On November 1, 2017 President Donald Trump called upon Congress to end the United States' diversity green card lotteryin response to a terror attack in New York City which left 8 people dead and 12 others seriously injured. The perpetrator, Sayfullo Saipov, 29, was identified as an immigrant from Uzbekistan who entered the United States in 2010 through the Diversity Visa Lottery Program. The Diversity Visa Lottery program is aimed at boosting immigration from countries which traditionally send fewer immigrants to the US. The program was created as a part of a bipartisan immigration effort in Congress in 1990 and signed into law by President George H.W. Bush. The program grants 50,000 green cards per yearto countries with low immigration rates to the United States, mainly from Africa and Eastern Europe.
President Trump stated, "This program grants visas not on a basis of merit, but simply because applicants are randomly selected in an annual lottery and the people put in that lottery are not that country's finest."
Trump argued that instead of the lottery, the United States should institute a "merit-based system" in which only those with valuable trade skills would be permitted to immigrate to the US. In August, he endorsed a bill introduced by two Republican senators which would streamline the merit-based system and cut legal immigration in half by 2027. The Reforming American Immigration for Strong Employment (RAISE) Act has been in the Senate Judiciary Committee since last February and similar legislation was introduced to the House Judiciary Committee in September.
However, the President has received backlash from experts in the immigration community. In an interview with Associated Press, Fatina Abdrabboh, Director of the American Muslim Advocacy League, stated, "The ending of this program certainly, I think, would be a symbolic defeat and loss in terms of our standing, really, with the whole world."

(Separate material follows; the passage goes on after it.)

Genes (878): HOXA11, DYNLT3, PPP1R12B, LENEP, ZNF764, CENATAC, PSMB3, FNDC3A, RNASE12, CENPL, HSF2, PPIAL4F, NDUFS7, CAVIN1, HOXD11, RPS24, WDR4, ZNF680, NFX1, REV1, TRIM16, RGPD5, STK25, AAMDC, SCAF4, SPANXN1, ANKRD30BL, MAP2K7, CTNNA3, NECAB3, AMN, FOXRED2, KCTD19, SAMD5, HNRNPH1, SHISA4, PLEKHG2, PGP, TYW5, GAST, CSE1L, KPNA2, CITED1, ZNHIT2, EGF, UBN1, ZNF70, LENG9, DHRS13, DPP9, ZNF140, MAZ, GABARAPL1, GPR176, RNF112, LRRTM3, TIMM44, FBXO31, LRCH3, C9orf72, POLR2D, DUSP7, COX18, PRR22, ATP1A1, PLEKHA7, TBL2, ZNF521, FTL, NR2F2, RILP, ACTRT1, PTPMT1, SNRPE, SESN2, VMP1, MRFAP1, ZNF668, GNGT2, STRAP, KANSL1, NBPF20, MGST2, WAPL, MNMIP1, CCNP, FAM133B, DPYD, ACYP2, SF3A3, TBX3, CARD11, FCAR, TRA2B, SETD4, CDH8, HOXA7, ZNF580, KDELR3, TAF1, TEP1, DNAJB1, ZBTB47, KBTBD6, TIMM8A, ARL6IP1, OSBP, RAVER1, KCTD12, UNC50, MRPL17, UQCC6, SOX4, GPBP1, XPO5, TTC31, JUN, GRIN1, PHYKPL, ORMDL1, PMPCA, PGS1, A1BG, PTGES2, DALRD3, FRAT2, PPP4R3B, LUC7L, MCAT, MYH15, NFIA, HNRNPAB, TUBA1C, TAFA1, FAM186B, SLC26A7, PABPC4, DCT, CASP8AP2, RBM39, JRK, RBM12B, CCDC85C, HOXB9, SCAND1, TLDC2, STARD9, TOR1A, ILF2, FLAD1, SRSF1, CCNG2, RPL13A, RBX1, LRRC24, TMEM161B, H3C10, SRSF11, ZNF24, ZNF687, UCHL1, HOXA9, PRMT6, MSRA, ZNF142, CASKIN2, FCGR3A, TRIM7, LUZP2, CCNL1, ITGA1, XYLT2, KCNV1, PIWIL2, DNASE1, AKR7A2, ST3GAL2, CHSY1, DHCR24, SRSF3, KCNMA1, INPP5F, H1-2, SACK1A, RHCE, SEMA3C, RBM14, QRFP, SPEN, SLC1A5, SP3, BCAR3, GPX6, BCORL1, TASOR2, BCL2L14, COPS2, ZNF526, METTL26, FOLR3, DPP3, SEPHS2, METTL13, FOSB, COQ8A, PPP1R10, PDXK, SOS1, INO80D, RNF157, ZNF212, H2BC5, CYTH1, TIMP4, ZNF74, NUFIP1, SDC3, SCRIB, H2BC17, GJC1, ZNF574, PRELID1, ZNF322, PSMA3, EIF1, NAA35, DCLK3, PRPF38B, ZNF555, SMAD6, CCND3, YPEL1, ZBTB39, IRS4, CDKAL1, NRARP, PCNA, FHIT, RBM6, BUD13, SNX5, ZBTB18, OAZ1, MEMO1, DEFB115, ZNF655, BAMBI, ZNF512B, RHOB, SHCBP1L, TBC1D14, C6orf120, ADGRB3, ZNF503, DVL2, OR6S1, PLLP, PTN, NOA1, SULF1, MAN1A2, ZNF865, PIGV, FBXO5, ITGA2, SPATA33, RUBCNL, OR4D9, NPAT, INPP5E, ACIN1, GATA6, TBCC, MORF4L1, HJV, ELMOD3, CLSPN, SMARCC2, C6orf62, TRIP11, NUFIP2, C17orf58, SYTL2, MRPL12, TNFRSF1A, QTRT2, FAM199X, DRICH1, ZSCAN23, POU5F1B, STIP1, HOXA5, MDM4, SLC4A1AP, RPS16, HNRNPU, SSU72, BHMT, GDPGP1, TATDN2, PUM1, WSB1, PRR7, GLUL, CDCA4, H1-4, HOXA13, PID1, AP5B1, RABL6, GTF3C3, RSRP1, ARHGAP21, SRGAP2B, FIGN, HSP90AA1, LYRM2, HSF4, MMD, ASIC2, LASP1, TNRC6A, ATF4, HSPA5, TRMT9B, WASL, TRIM55, ZKSCAN1, HOXC6, DDX17, TLE3, NOP58, H4C8, DAPK3, STAB1, TXN2, EEF1D, CSDE1, FEM1A, MRPL42, DEK, HRH2, HSPH1, TSHZ1, HHIPL2, FCGR3B, ATG4C, CCDC102B, TCAF1, RBM15, EIF5, EME1, CDCA3, YTHDF1, THADA, PPP4R3A, YWHAE, MCL1, DSE, GATD1, TRIM3, STX18, VAPA, GCA, LSM3, GGPS1, HNRNPA2B1, MAGI3, BAG3, NOB1, CCDC91, CCDC137, SLC26A5, TTC29, ANG, PTH2R, PTBP2, FER, CBX1, PLXNA3, C11orf58, ACSF3, CHST12, RPS6KC1, PRPF8, CSMD1, TOX, MED13, ANKRD42, ZIC5, PLCB4, LY6G5B, XPO1, THAP7, YBX1, CENPP, HOXB8, GSPT1, EEF2K, IPO11, HSPA1B, BRD4, VMA22, RPS6, LRP3, TSPYL2, TMEM243, FOXC1, TREX1, RHOG, H3C2, HSPA8, TBC1D16, TOPBP1, QPRT, GPD2, UTP11, DACH1, FUT5, RPLP1, OR51L1, EIF5A, NCBP2, NDUFC1, ZNF133, OR1F1, TRIM28, EXOSC6, SLC5A1, ZNF446, SLPI, DHX32, LRRC41, SRD5A3, CCNT2, KMT2D, AMOT, RXRB, IRF2BP2, MSANTD1, ADARB1, IRF2BP1, ALG10B, WFS1, CAMLG, PWP2, TMEM203, TTLL4, AMD1, ERVFRD-1, SPECC1L, DRC8, TMEM191B, MAP1B, ELOB, CDK2AP1, NDOR1, DDX3X, TANK, SLC6A14, HNRNPA0, GMPS, MAP1LC3B, ZNF397, EP300, MFSD11, H2AX, UBA52, JPH1, BRPF1, SCAI, TRIR, SEMA6D, RPS29, ZFX, CDH20, EPHX3, STX6, PPP1R15B, TICRR, RAB40C, FASTK, SCML1, ALOXE3, BTBD7, CARNS1, CCDC59, XRCC2, ZNF276, CDIPT, OR11H12, DNAJC30, RNF34, REPIN1, RTL8A, GABARAP, PDHA2, ATPSCKMT, SNAP47, SPDL1, SEMA6A, ROBO1, CNOT4, C1QL4, TMEM88, EBLN2, SRSF10, DSTYK, SOX12, CSNK1A1L, LRFN1, TSC22D2, SPEM1, CLK1, CD70, ADGRL4, SCAND3, DRC11L, RRP1B, POM121L2, SIRT5, CRKL, INIP, AKAP8, OTUD5, ZNF581, SLC33A2, FBRS, CENPX, ANKLE2, ABI2, MYSM1, HNRNPC, TBC1D4, LMTK2, POLG, BTBD19, H2BC13, ETNK1, ASAP1, CCDC171, FEN1, H2BC12, DDX55, LGALS3BP, JMJD8, EVPL, UBB, RTL8C, DGCR8, PI4KA, CDC14C, PSD, PI4K2B, IPO13, TTC4, NOC2L, PPP1R42, ZIC4, H2BC21, SAMD11, WDR74, ATP5PF, CEP78, PPP1CC, HACE1, ATG9A, TPRN, STOX2, ZNF768, RAB3B, HOXA4, H2BC11, RENBP, RPP14, GNA15, SDR42E1, MCOLN1, C19orf44, POLI, KNTC1, DEGS1, HSD3B7, SRSF2, H2BC18, OR2B2, NCKIPSD, SF3B4, CBX6, RHNO1, RAB33B, PRMT2IP, FRMD4B, EDIL3, RNF40, ZBTB17, SFT2D3, RNF138, WEE1, PPM1H, TUBB4B, PIBF1, TIAL1, SATB2, MED19, RPL27, CDC42BPA, SFPQ, BLTP2, PNRC1, PTRHD1, COASY, RPL23, GPS1, TXNL4A, ZNHIT3, SGCD, PANK4, CREBZF, ZNF692, PPM1B, ANKRD13C, GREB1, RRAGA, HECTD1, MKRN2, FJX1, CFAP126, DHX9, RAB11A, CTNND1, WNT11, CARD14, IMPDH2, AMH, SLC25A43, PABPC1, WSCD1, TEAD1, ZNF408, KCTD2, BTRC, COX11, GUSB, SNTB2, H2AC17, ACBD6, MCM7, CCSER1, FUOM, TENT4A, DNAJC1, MAPK1IP1L, BTLA, CAND2, NDUFB2, JTB, CCT6A, GTPBP3, PFKFB3, FAAP20, TONSL, CSNK1E, UBAP2, MME, EEA1, GLUD1, ADAMTS1, SETD1A, CEP85, ARMCX3, PPM1M, CFAP20DC, EXOG, TMEM265, ZFP36L2, ASH2L, TAF7, SETD5, WDR73, CLINT1, HS3ST3A1, PPP2R5A, SLC6A15, MZF1, POLR3E, SOD1, TRPM6, SUGP2, TECRL, ZIC2, KIF13B, POU4F1, CCDC154, ZNF79, NPDC1, RPLP2, ATF7IP2, NME3, PDXP, EP400, TRMT44, SPACA5B, DIDO1, CLDN25, CIAO1, ZSWIM8, PSMB1, ZKSCAN8, MARS2, ACAT1, UPF1, SLC37A3, WNK1, CCDC8, RBM23, CCT4, SRSF7, MARVELD1, RPS23, SLC25A4, MLXIP, SAP30, IGHMBP2, BNIP3, CDK9, SRSF6, SLC1A3, BCL7A, RPS19, ST3GAL6, IL32, PRSS16, E2F3, PRCC, TBC1D32, GMNN, CENPW, NHSL3, URB2, SPRING1, UBA1, DYRK2, RAB39A, ADAR, NSUN6, DERL1, S100A13, ASPM, LMAN1L, GPR75-ASB3, SOX2, DGKQ, VHL, AP1G2, SPATA2L, PCF11, GPS2, C12orf57, HHAT, ANXA7, PGAM5, CDCA5, GAS1, OFD1, UBAC2, RPS11, ARFGEF1, HSPD1, NDRG4, KIF18B, TIMM13, ZNF703, U2AF2, ZNF492, SLC25A39, TUBB, WBP4, RTL6, PLXDC1, LDB1, CCDC85B, ESYT1, AKIRIN2, TAF5L, TUG1, GON4L, ZNF277, AEN, CABLES1, UQCC1, MCCD1, RANBP1, HMGN4, MYO10, FAM3A, ZNF506, RBM4, BRD2, CSNK1A1, ESPL1, DZIP1, GCNT1, WDR7, SPHK1, UNC119, USP1, ZNF554, TFPT, NCAPG2, IGF2BP1, NOP16, SEC14L1, PTEN, CRIP2, FAM222A, MRPS18A, BTG2, PSMB4, FLNA, FBXL5, SLIT2, TAF4B, THAP4, CGGBP1, LRTM2, AP1M1, ZNF184, ZNF613, LYPD6, LRRC14, ARL4A, TRMT11, TLE1, RTL5, GPAA1, RECQL4, HOXD10, NAGLU, GALNT11, C11orf24, DPH2, GPATCH4, NCDN, PPP1R14A, FOXN3, HOXC4, CKB, CENPS-CORT, RPS25, SLC25A28, STX11, ABT1, NUCKS1, MC3R, ASPNAT, RGS18, ACTG1, CKS2, NOL4L, RCC1, TARS2, PAXBP1, PILRB, SENP7, POLQ, H3C6, OVCA2, ST8SIA3, HACD4, FMC1, GNAS, ARID4B, GK3, TMPRSS12, STPG4, WDR6, MAF
Column: 12967_2023_3947_MOESM2_ESM.xlsx-RBM15_targets-targetgene
Caption: performed. The results of co-expression analysis demonstrated that CBLL1 expression was significant correlated with **2**  Additional file 2: Table S2. Targets of CBLL1, RBM15, and YTHDF1 from m6A2Target database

Washington immigration attorney Kenneth Rinzler concurs with Trump in that the Diversity Visa Program has some deficiencies but argues that the problem is not the vetting of these individuals.
"It's not legitimate to use the recent terrorist attack to knock this program because they (applicants) have to go through the same vetting as everybody else," he says. Rinzler, like other professionals, believes that there are concerns about all green card vetting, therefore, it makes no sense to single out diversity visas.